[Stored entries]
= Beginning of Section =

- hid: (embryonic stage 14, RNA in situ); (embryonic stage 13, RNA in situ); 2 more
- hig (hikaru genki): (embryonic stage 16, RNA in situ); (embryonic stage 13, RNA in situ); 2 more
- His2Av: (embryonic stage 16, RNA in situ); (embryonic stage 14, RNA in situ); 2 more
- hkb: (embryonic stage 14, RNA in situ); (embryonic stage 16, RNA in situ); 2 more
- HLH3B: (embryonic stage 14, RNA in situ); (embryonic stage 16, RNA in situ); 2 more
- HLH4C: (embryonic stage 13, RNA in situ); (embryonic stage 14, RNA in situ); 2 more
- Hmg-2: (embryonic stage 13, RNA in situ); (embryonic stage 16, RNA in situ); 2 more
- HmgD: (embryonic stage 13, RNA in situ); (embryonic stage 15, RNA in situ); 2 more
- HmgZ: (embryonic stage 13, RNA in situ); (embryonic stage 16, RNA in situ); 2 more
- Hmu: (embryonic stage 14, RNA in situ); (embryonic stage 16, RNA in situ); 2 more
- Hmx: (embryonic stage 14, RNA in situ); (embryonic stage 16, RNA in situ); 2 more
- hng2: (embryonic stage 13, RNA in situ); (embryonic stage 14, RNA in situ); 2 more
- homer: (embryonic stage 14, RNA in situ); (embryonic stage 13, RNA in situ); 2 more
- Hou: (embryonic stage 16, RNA in situ); (embryonic stage 13, RNA in situ); 2 more
- HP1b: (embryonic stage 14, RNA in situ); (embryonic stage 16, RNA in situ); 2 more
- HP1c: (embryonic stage 14, RNA in situ); (embryonic stage 16, RNA in situ); 2 more
- Hpf1: (embryonic stage 16, RNA in situ); (embryonic stage 15, RNA in situ); 2 more
- HPS4: (embryonic stage 15, RNA in situ); (embryonic stage 16, RNA in situ); 2 more

Structure: embryonic brain
Brain of the embryo, consisting of the protocerebrum, deutocerebrum and tritocerebrum (Urbach and Technau, 2003; Crews, 2019). It develops from the procephalic neurogenic region (Urbach and Technau, 2003).
Identifier: FBbt:00001060
Parent terms: is a supraesophageal ganglion; is a brain; is a anterior ectoderm derivative; part of presumptive embryonic/larval central nervous system
Child terms with annotated genes: embryonic supraesophageal neuromere (21); embryonic dorsal procephalic subperineural glial cell (1); embryonic central brain (268)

= End of Section =

Required action => Find every line in the records that uses the string "central", then copy it.

Solution below =>
Parent terms: is a supraesophageal ganglion; is a brain; is a anterior ectoderm derivative; part of presumptive embryonic/larval central nervous system
Child terms with annotated genes: embryonic supraesophageal neuromere (21); embryonic dorsal procephalic subperineural glial cell (1); embryonic central brain (268)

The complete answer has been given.